There are a lot of things looking good and being done right too (or if not right, a lot better than a year or two ago). e.g.

  • NDB -telco (Carrier Grade Edition) releases
  • worklog (open to the wider web)
  • forge
  • bugs db
  • commits, code reviews and all that

Things we should fix with commits, code review and all that:

  • drop the commits list all together except for crazy people.
  • everything posted to internals@lists for review, and reviews take place there
    • or IRC or whatever… but outcome posted there
    • hrrm… i should make people do that to get me to review things… (i.e. i should listen to myself)
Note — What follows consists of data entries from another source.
Column: 1476-4598-12-70-S2.xlsx-DePreter_13_Down-Gene_ID
Genes (942): AAK1, ABCA5, ABI1, ABLIM3, ACADVL, ACSL3, ACTB, ACTL6B, ACTR10, ACVR1B, ACVR2A, ACYP1, ACYP2, ADCK2, ADCY1, ADGRB2, ADGRB3, ADGRL3, ADH1A, ADIPOR1, ADORA1, ADRB2, AGT, AGTPBP1, AHI1, AHNAK, AHR, AK5, AKAP6, AKAP7, AKR1C1, AKTIP, ALCAM, ALDH3A2, ALDOC, AMIGO2, AMPH, ANK3, ANKRA2, ANKRD46, ANKS1A, ANXA2, ANXA5, ANXA7, APBA2, APLNR, APMAP, APOC1, APOLD1, APP, ARAP2, ARHGAP22, ARHGEF10L, ARHGEF3, ARID1A, ARL4C, ARL6IP5, ARL8B, ARMC8, ARPP19, ARSF, ASTN1, ASTN2, ATF3, ATG12, ATP13A2, ATP1B1, ATP2B4, ATP5F1A, ATP5IF1, ATP5MF, ATP6V0B, ATP6V0D1, ATP6V0E2, ATP6V1A, ATP6V1B2, ATP6V1E1, ATP6V1F, ATP6V1G1, ATP6V1G2, ATP6V1H, ATP7A, ATP8A1, ATP9A, ATXN1, AUH, AUTS2, BACE1, BASP1, BAZ2B, BBS4, BBS9, BCL10, BEND5, BEX3, BICD1, BIRC2, BLCAP, BLTP1, BMAL1, BMI1, BPGM, BRF2, BSCL2, BSDC1, BTBD3, BTBD8, C14orf132, C1D, C1orf216, C1orf50, C2CD5, C6orf62, CAB39, CACNA2D3, CACNB3, CADM1, CADM3, CADPS2, CALB1, CAMK2B, CAMK2G, CAMTA1, CAP2, CAPZA2, CAPZB, CASD1, CBX1, CBX7, CCDC92, CCNL2, CCSER2, CD164, CD200, CD302, CD44, CD59, CD63, CD9, CDC27, CDC42, CDC42EP4, CDC5L, CDH18, CDK13, CDK14, CDK17, CDS2, CELSR2, CEP104, CERT1, CFAP20, CFHR2, CFHR4, CHCHD7, CHD5, CHD9, CHGB, CHMP5, CHMP6, CHN2, CHST12, CIRBP, CLASP2, CLCN3, CLCN6, CLDN14, CLGN, CLIP1, CLK1, CLSTN1, CLTC, CLTCL1, CMPK1, CNR1, CNTN1, CNTNAP2, COBLL1, COL7A1, COMMD3, COQ10B, COX7A1, CPE, CPEB1, CRADD, CRAT, CRCP, CREBL2, CREM, CROT, CSGALNACT1, CSPG5, CSRP1, CSTA, CTNNBIP1, CTNND2, CUL1, CUL3, CYB561, CYB5R1, CYB5R2, CYFIP2, CYP3A7, CYP46A1, CYTH1, CZIB, DAPK1, DBH, DCLK1, DCTN2, DCTN3, DDAH1, DDC, DDX5, DENND1B, DENND2A, DERA, DGCR2, DGKB, DIPK1A, DIRAS2, DIRAS3, DKK1, DKK3, DLC1, DLG1, DLG5, DMXL2, DNAH3, DNAJA1, DNAJB2, DNAJB4, DNAJB6, DNAJB9, DNAJC6, DNAJC8, DNM3, DOCK3, DOCK4, DPP6, DPYSL3, DRC9, DRD2, DST, DUSP1, DUSP22, DUSP26, DYNC1I1, DYNC1I2, DYNLT1, ECEL1, EEF1A1, EFCAB14, EFNB3, EFR3A, EID1, EIF4A2, EIF4G2, EIF4G3, ELAVL4, ELOVL4, EMC1, EMC7, ENOX1, ENOX2, ENTPD4, EPAS1, EPB41L1, EPB41L3, EPCAM, EPHA5, EPHX2, EPM2A, EPS15, EPS8, ERC2, ERMP1, EZH1, FAIM2, FAM131A, FAM131B, FAM174B, FAM184A, FAM222B, FAM3C, FAM53C, FAM8A1, FANCL, FARP2, FAXDC2, FBXL2, FBXL5, FBXO11, FBXO3, FBXO42, FBXO9, FECH, FEM1B, FGG, FIG4, FIS1, FKBP1B, FLOT1, FNBP1L, FOXJ2, FOXO3, FRY, FRZB, FST, FUCA1, GABARAP, GABARAPL1, GABARAPL2, GABBR1, GABRP, GADD45A, GALNT11, GALNT6, GAP43, GAS7, GCH1, GDPD5, GET1, GFRA3, GGNBP2, GIGYF2, GJD2, GLS, GNAI1, GNAO1, GNAQ, GNAZ, GNG12, GNG3, GNPTAB, GNS, GOLM1, GOLPH3, GPR22, GPRASP1, GPX3, GRAMD1B, GREM1, GRIA2, GSTA4, GTF2B, GTF2H1, GUCA1A, GUCY1B1, H6PD, HABP4, HBP1, HERC1, HES1, HIVEP2, HMGCL, HMGN2, HMGN3, HMX1, HNF1B, HOXC4, HPCAL4, HRK, HSPB8, HTATIP2, ICMT, IFFO1, IFRD1, IFT20, IGFBP5, IGSF1, IGSF3, IL13RA1, IL7, IMPA1, ING3, ING4, INPP1, INPP5F, INSIG2, INTS3, IQCE, ISCA1, ISCU, ITGA7, ITGA8, ITGB1, ITGB5, ITM2B, ITM2C, ITSN2, JAG1, JAKMIP2, JUN, KBTBD2, KCNB1, KCND2, KDM7A, KIAA0232, KIAA0513, KIAA0930, KIF1B, KIF3A, KIF3C, KIF5C, KIFAP3, KLF11, KLF9, KLHDC10, KLHL2, KLHL9, KMT5B, KRT10, KRT17, L1CAM, LAMA4, LASP1, LEMD3, LEPROT, LHFPL6, LIMK2, LIN7B, LIN7C, LMBRD1, LONP2, LPAR1, LPL, LPP, LRPAP1, LRRC17, LRRC40, LRRC47, LRRFIP2, LRRN3, LRRTM2, LRRTM4, LUZP1, LYPLA2, LYST, MACF1, MACO1, MAGED2, MAGI2, MAN2B2, MAOA, MAP1A, MAP1LC3B, MAP2K4, MAP3K3, MAP3K5, MAP4K3, MAP7, MAP7D1, MAPK6, MAPK8IP1, MAPRE2, MARCKSL1, MATCAP2, MATN2, MBD1, MBNL2, MCF2L, MDH1, ME1, MEAF6, MED13L, MED21, MED8, MEIS1, MEIS2, MFN2, MFSD1, MFSD11, MINDY3, MKRN1, MLLT11, MMD, MOAP1, MON2, MORF4L1, MPZL1, MRFAP1L1, MRPL34, MRPS33, MRS2, MTCH1, MTCL1, MTMR3, MTSS1, MXRA7, MYO15B, MYO16, MYT1, N4BP2L1, NAGK, NAP1L3, NAV3, NBPF10, NCALD, NCAM1, NCK1, NCKAP1, NCOA6, NDEL1, NDRG4, NDST2, NDUFA5, NEBL, NECAP1, NEK1, NEK7, NEMF, NFE2L1, NFE2L2, NGRN, NIPSNAP2, NISCH, NKAIN1, NLRP1, NLRP3, NNAT, NOC2L, NOL4, NOTCH4, NPTN, NPY, NQO1, NR3C1, NR4A1, NRCAM, NRDC, NREP, NSF, NSG2, NSUN6, NTRK1, NTRK3, NUDCD3, OAT, OAZ2, OPHN1, OPTN, OSBPL3, OSBPL9, OSTM1, OTUD4, P4HTM, PACSIN2, PAFAH1B1, PAK3, PAM, PANK4, PARK7, PBX1, PCLO, PCP4, PCSK1, PCSK1N, PCSK2, PDE4DIP, PDGFD, PEA15, PEF1, PEG10, PER3, PEX11B, PGAP4, PHC2, PHLDB1, PHOX2B, PHTF2, PIGK, PIGV, PIGZ, PIK3CD, PIK3IP1, PIK3R1, PINK1, PIP4K2C, PIPOX, PITPNA, PJA2, PKIA, PKN2, PLAT, PLD3, PLPPR4, PLXNC1, PMM1, PMP22, PNISR, PNMA8A, POMT1, PPFIBP2, PPIP5K2, PPL, PPM1B, PPP1CB, PPP2R5B, PPP3CB, PPP4R3B, PRB3, PRDM2, PRKACB, PRKAR1A, PRKAR2B, PRKCB, PRKCZ, PRKRIP1, PRPH, PRPSAP2, PRR5, PSMC2, PSMD10, PSMD11, PTBP2, PTGER1, PTGFR, PTN, PTP4A2, PTPN18, PTPRD, PTPRF, PTPRH, PTPRK, PTPRM, PTPRN2, PTS, PUDP, PUM1, PYROXD1, QPCT, R3HDM2, R3HDM4, RAB15, RAB1A, RAB3B, RAB3GAP1, RAB3GAP2, RAB6B, RABGAP1L, RABGEF1, RABGGTB, RAC1, RADX, RALGPS1, RAMP3, RAP1GAP, RAP1GAP2, RAPGEF5, RAPGEF6, RB1CC1, RBFOX1, RBFOX2, RBM5, RBMS1, RBX1, RCAN1, RCAN2, REEP1, REEP5, RERE, RETREG1, RETREG2, RFK, RFTN1, RGS1, RGS17, RGS3, RGS5, RGS7, RHBDF1, RHOB, RHOC, RHOQ, RHOT1, RIMBP2, RIMS3, RIOK3, RLF, RND2, RND3, RNF103, RNF11, RNF38, RPL38, RPS28, RRAGA, RRAGC, RSBN1, RSRP1, RTN1, RTN4, RUFY3, RUNDC3A, RUNDC3B, RUNX1T1, S100A13, S100PBP, SAMD4A, SARAF, SCD5, SCG2, SCG5, SCHIP1, SCN2A, SCN3A, SCN3B, SCN9A, SCPEP1, SCRG1, SCRN1, SDC2, SEC24A, SELENOP, SEMA3G, SERINC1, SERINC3, SERPINA1, SERPINB6, SERPINE2, SERPINI1, SESN1, SETD1B, SGK1, SGPL1, SH3GL3, SHC2, SHOC2, SHTN1, SKP1, SLC18A1, SLC18A2, SLC1A4, SLC22A14, SLC22A4, SLC25A12, SLC25A16, SLC25A4, SLC30A1, SLC35A1, SLC35A5, SLC38A2, SLC6A2, SLC9A6, SLCO3A1, SMAD2, SMARCA1, SMPDL3A, SNAP25, SNAP91, SNCA, SNRK, SNX10, SNX15, SNX3, SNX4, SOBP, SORBS2, SOS2, SOX15, SPAG9, SPEG, SPOCK1, SPOCK2, SPRING1, SPTBN1, SPTBN4, SREK1IP1, SRI, SRP14, SRPK2, SRR, SRSF11, SRSF4, SSX2IP, ST6GALNAC5, ST7, STAC, STAT3, STEAP3, STMN1, STMN2, STMN4, STS, STX12, STX1A, STXBP1, SULT4A1, SUN1, SV2A, SV2B, SV2C, SYBU, SYF2, SYN2, SYN3, SYNE1, SYNE3, SYNGR3, SYNM, SYT1, SYT13, SYT17, SZRD1, TACC1, TAGLN3, TANK, TARBP1, TAX1BP1, TBC1D9, TBCA, TBCB, TBK1, TCAF1, TCF4, TCIM, TCTA, TDRD12, TDRD7, TEK, TERF2IP, TF, TFAP2B, TG, TH, THRA, THSD7A, TIA1, TIMM22, TIMP3, TLE4, TLN2, TM2D1, TM2D3, TMBIM4, TMCC1, TMEM14A, TMEM165, TMEM255A, TMEM45A, TMEM47, TMEM50A, TMEM59, TMEM62, TMEM80, TMEM9B, TMX4, TNC, TNFAIP1, TNFAIP3, TNKS2, TPPP3, TRAPPC14, TRAPPC3, TRAPPC8, TRIM2, TRIM8, TRMT5, TRNAU1AP, TRPV2, TSC1, TSC22D1, TSG101, TSPAN13, TSPYL1, TSPYL4, TTC13, TTC39A, TTLL1, TUBA1A, TUBA1B, TUBA1C, TUBB2A, TUBB2B, TUBB3, TUBG2, TUBGCP4, TUFT1, TULP4, TUSC3, TUT4, UBE2B, UBE2D4, UBE2E3, UBE4B, UBR5, UCHL1, UFM1, ULK2, UPP1, URGCP, USP15, USP24, USP33, USP48, VAMP1, VAMP2, VAMP3, VAT1, VCL, VOPP1, VPS13C, VPS13D, VPS45, VPS4B, VWA5A, WBP1L, WDR47, WIPI2, WSB1, WSB2, WSCD1, WTAP, XK, XPO7, YIPF1, YPEL5, YWHAH, YWHAQ, ZBTB16, ZBTB20, ZBTB38, ZC2HC1A, ZDHHC17, ZEB1, ZER1, ZFAND6, ZFC3H1, ZFHX4, ZFPM2, ZFYVE16, ZHX2, ZMYM4, ZNF14, ZNF292, ZNF365, ZNF423, ZNF512B, ZNF672, ZNF804A, ZSCAN26
Paper: PMC13152831
Gene lists read by software from the paper's tables and supplementary files (Rummagene). Names were converted to human gene symbols, whatever the organism studied; row order is not kept.

Column: Table1.xlsx-TableS2-Table_S2_Characteristic_gene_expression_profiles_of_various_cell_types_in_the_GSE159677_dataset
Paper: PMC8634256
Source: Rummagene, which extracts columns of genes from supplementary tables. Genes are given as human symbols even where the study used another organism, and not in the table's order.

Column: Table_1.DOCX-0-Gene_name
Caption: SYBR Premix Ex Tap (Tli RNaseH Plus) (2×) (Toyobo). Primer sequences are shown in **Supplementary Table 1**  Click here for additional data file
Genes (8): PTGS2 COL1A1 MMP9 MMP3 GAPDH IL6 MMP13 COL2A1
Genes (9): CDC7, CDKN2A, DONSON, GNMT, HENMT1, HOXA1, TNFRSF25, XPR1, ZAP70
Column: medi-99-e22655-s005.xlsx-Disgenet_result-ensembl_gene_id; medi-99-e22655-s005.xlsx-Disgenet_result-external_gene_name
Caption: Supplemental Digital Content
Paper: PMC9164515
Gene lists read by software from the paper's tables and supplementary files (Rummagene). Names were converted to human gene symbols, whatever the organism studied; row order is not kept.

Column: nihpp-rs1598646v1.nxml--Gene_Symbol
Caption: MR identified putative causal associations for 60 genes with SBP (i.e., p < 0.05/1558) (**Table 5**)  Top results in Mendelian randomization analysesExposurePSRC1LTAMIR6891LIPAPHETA1ACSL6DPP9HLA-DRB1IFNAR2OAS1SLC22A31TYK2AC006460.2MAP4SLC5A11ACADVL
Genes (20): ACCS, B4GALNT3, BTNL3, CCDC163, CYP26B1, DDX11, ENC1, ERAP2, FADS2, GATD3, HLA-DRB5, LDHC, LIAT1, PPIE, PWP2, RPS26, SIRAL2, SLC12A7, SPATA20, XRRA1

Column: 5-12-22-eQTL_Supplemental_tables_ScientificReport.xlsx-Suppl_Table_8-Supplemental_Table_8_Significant_genes_in_MR_analyses
Caption: = 1, we randomly select one lead eQTL variant per eGene (Table 3 & **Supplemental Table 1**)
Genes (59): ACADVL, ACSL6, ALG12, ARPC2, CAMK1D, CCDC77, CDC123, CDC16, CLN8, CRELD2, DNAJB4, DPP9, EFEMP2, EIF2B2, FAAP20, FHOD1, FIBP, GGCX, HLA-DRB1, IFNAR2, ILRUN, IMPA1, KDM5A, LAMB3, LIPA, LRIG1, LTA, MAP4, MCC, NAA60, NEU1, NUDT5, OAS1, PHETA1, PHLPP2, PIK3IP1, PNKD, PPP2R2D, PRKD3, PSRC1, PTPN12, RCC1L, RPAP1, RPS6KL1, RRP1B, SCD5, SDCCAG8, SGCB, SGIP1, SIDT2, SIRT1, SLC22A31, SLC35G5, SLC5A11, TYK2, UBE2I, UBE2Z, ULK4, ZNF568

Column: 5-12-22-eQTL_Supplemental_tables_ScientificReport.xlsx-Suppl_Table_9-Supplemental_Table_9_MR_analysis_for_COVID-19_GWAS_genes
Caption: = 1, we randomly select one lead eQTL variant per eGene (Table 3 & **Supplemental Table 1**)
Genes (6): ACSL6, DPP9, HLA-DRB1, IFNAR2, SLC22A31, TYK2

Column: 5-12-22-eQTL_Supplemental_tables_ScientificReport.xlsx-Suppl_Table_11-Unnamed_2
Caption: = 1, we randomly select one lead eQTL variant per eGene (Table 3 & **Supplemental Table 1**)
Genes (40): ACHE, ADAMTS7, AUTS2, AVIL, BMP2, CLEC18B, CNTNAP2, CTDSP2, CTDSPL, CTNNA2, DNASE2, EBI3, FSTL1, GP9, GTF2H2, HFE, ITGA2B, ITGB5, JAZF1, LAT2, LDHD, LGALS9C, LINGO2, MACROD2, MGLL, MYL4, NAIP, NOMO1, NOMO2, NR1H3, NRXN1, PDPR, PLOD2, PNPLA1, PROS1, RAB6B, RIMBP3, THOC3, TMEM40, VEPH1
Paper: PMC3905203
Gene lists read by software from the paper's tables and supplementary files (Rummagene). Names were converted to human gene symbols, whatever the organism studied; row order is not kept.

Column: fncel-08-00011.nxml--Unnamed_0
Caption: receptor subunits in the HP-DG of individuals without alcohol dependence is shown in Figure **1**  Fold increase in expression of ionotropic glutamate receptor subunits in alcoholics compared to non-alcoholic individualsGluA2GluA3GluK2GluK3GluK5GluN1GluN2AGluN2CGluN2DGluN3A
Genes (10): GRIA2 GRIA3 GRIK2 GRIK3 GRIK5 GRIN1 GRIN2A GRIN2C GRIN2D GRIN3A
Genes (45): SLC25A26, SLC25A27, SLC25A28, SLC25A29, SLC25A32, SLC25A36, SLC25A37, SLC25A39, SLC25A40, SLC25A41, SLC25A44, SLC25A46, SLC25A47, SLC25A5, SLC25A52, SLC26A11, SLC26A3, SLC26A7, SLC27A1, SLC28A1, SLC28A2, SLC29A2, SLC2A13, SLC2A2, SLC2A8, SLC30A7, SLC31A1, SLC35A3, SLC35B3, SLC35D1, SLC35F2, SLC35F4, SLC35F5, SLC35G2, SLC35H1, SLC36A1, SLC36A4, SLC37A2, SLC37A3, SLC38A10, SLC38A11, SLC38A6, SLC39A1, SLC39A3, SLC39A6
Column: spectrum.00100-25-s0002.pdf-27-SLC25A25

Genes (45): AKAP8L, AKNA, AKR1A1, AKR1D1, AKR7A2, AKR7A3, AKR7L, AKT2, AKTIP, ALCAM, ALDH16A1, ALDH1L2, ALDH3A1, ALDH4A1, ALDH7A1, ALDOB, ALG1, ALG10B, ALG11, ALG13, ALG3, ALG6, ALK, ALKBH2, ALKBH4, ALKBH5, ALKBH6, ALS2CL, ALX3, AMBP, AMBRA1, AMFR, AMH, AMIGO3, AMPD2, AMY2B, ANAPC1, ANAPC4, ANGPT4, ANGPTL6, ANKDD1A, ANKDD1B, ANKFN1, ANKHD1, ANKIB1
Column: spectrum.00100-25-s0002.pdf-28-AKAP13

Genes (47): CIMIP2B, ERMN, ERN2, ERO1A, ERP29, ERRFI1, ESD, ESR2, ESS2, ETFRF1, ETNK1, ETV5, EVA1A, EVI2A, EVI5, EVI5L, EVPL, EWSR1, EXOC3, EXOC4, EXOC8, EXOSC5, EXOSC8, EYA1, EYS, F13B, F2, F3, F8, FA2H, FAAP100, FAAP20, FAF1, FAH, FAHD1, FAHD2A, FAIM2, FAM110C, FAM111A, FAM117B, FAM131A, FAM13C, FAM161A, FAM163B, FAM168A, FAM174A, SIRAL2
Column: spectrum.00100-25-s0002.pdf-28-ERMARD

Genes (45): MYPN, MYRIP, MYT1L, MYZAP, MZB1, MZT1, N4BP2, N4BP2L1, N4BP2L2, N4BP3, NAA11, NAA20, NAA40, NAA60, NACAD, NADK2, NADSYN1, NAGLU, NAGPA, NALF1, NALF2, NANS, NAPRT, NAPSA, NASP, NAT14, NAT9, NATD1, NAV3, NAXD, NAXE, NBAS, NBPF15, NBPF26, NBPF3, NCAN, NCAPD3, NCAPG, NCAPH2, NCF1, NCF4, NCK1, NCK2, NCKAP1, NCKAP5L
Column: spectrum.00100-25-s0002.pdf-28-MYORG

Genes (46): SLC39A9, SLC3A2, SLC40A1, SLC41A2, SLC41A3, SLC43A2, SLC44A2, SLC46A3, SLC49A3, SLC49A4, SLC4A1, SLC4A2, SLC4A8, SLC52A2, SLC5A1, SLC5A4, SLC5A6, SLC5A7, SLC66A2, SLC66A3, SLC6A16, SLC6A2, SLC6A4, SLC6A9, SLC7A1, SLC7A11, SLC7A14, SLC7A6, SLC7A8, SLC9A2, SLC9A3, SLC9A5, SLC9A9, SLC9B2, SLC9C1, SLCO1C1, SLCO2A1, SLCO2B1, SLCO4A1, SLCO5A1, SLF1, SLFNL1, SLIT1, SMAD5, SMAD6, SMAP1
Column: spectrum.00100-25-s0002.pdf-28-SLC39A9

Genes (45): ANKMY1, ANKRA2, ANKRD10, ANKRD12, ANKRD18A, ANKRD18B, ANKRD20A1, ANKRD23, ANKRD24, ANKRD26, ANKRD30A, ANKRD30B, ANKRD33B, ANKRD36C, ANKRD37, ANKRD39, ANKRD45, ANKRD46, ANKRD49, ANKRD52, ANKRD55, ANKRD62, ANKRD65, ANKRD9, ANKS1A, ANKS6, ANKZF1, ANO10, ANO2, ANO4, ANO6, ANO9, ANTXRL, ANXA6, AOPEP, AP1AR, AP1M1, AP1M2, AP1S2, AP2A1, AP2A2, AP3B1, AP3B2, AP3D1, AP3M1
Column: spectrum.00100-25-s0002.pdf-29-ANKK1
Gene lists read by software from the paper's tables and supplementary files (Rummagene). Names were converted to human gene symbols, whatever the organism studied; row order is not kept.

Genes (65): CITED2 RGS2 TSPAN3 RNASE1 KRT20 EPCAM PPL FABP1 FOXA3 KRT1 HEPH HSD17B2 MEP1A ANXA1 PROM1 MUC5AC RAB38 MYO1A JCHAIN HNRNPK IQGAP2 MUC3B KCNE3 CYSTM1 KRT8 SULT1C2 CLDN18 TM4SF4 SEMA4G LYZ MLPH TFF3 PKP1 LGALS4 SLC39A7 AQP3 GJB2 CDH17 TFF1 TPD52 TSPAN1 DAZ4 PAX9 RNASE4 PIGR GKN2 CTSE AGR2 ITLN1 AGR3 REG4 GKN1 ANXA10 GOLM1 OCIAD2 ALDH3A1 SELENBP1 TFF2 LIPF VILL ADH7 MUC13 PERP HMGCS2 CA2
Column: v1.xml-Table_1-GeneSymbol

Genes (18): FABP6 SULT1A1 ACTG2 GPA33 RAB27A CLDN2 GJB1 LAMC2 GCG ATOH1 MUC4 MMP2 ITGB4 AKAP12 APOB NR2F6 VDR DPP4
Column: v1.xml-Table_2-Gene_symbol

Paper: PMC3811010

Things we should fix internally:

  • We should have 20% time… if only for random MySQL related things… lots of cool stuff has come out of engineers just hacking… even when we weren’t 100% meant to.

Things I don’t think will happen but could be useful…:

  • dropping commercially licensed product
    • It would be really nice to use  GPL licensed libraries around the place instead of either having #ifdef or reinventing the wheel.

What if it all goes proprietary:

  • Some people speculate this could happen. Well, what then happens is a crapload of engineers leave the company – and not on good terms. So at least unlikely to happen without a massive implosion.
  • I’ll say it here: if the code I’m writing isn’t available under the GPL (or other good free software license), I’m looking for work (and you should contact me with offers).

My thoughts on the non-free Network Monitoring and Advisory Service:

  • It’s not free software… so really isn’t interesting to me personally.
  • Others see it differently and attach value to it – good for them. I hear it makes us money as well – which does keep me in adequate supplies of scotch.
  • I have used it a bit and it is quite neat – so hats off for a neat product.

P.S. there’s nothing here I wouldn’t say to anybody… and they’re welcome to disagree (and they do… sometimes even for good reasons).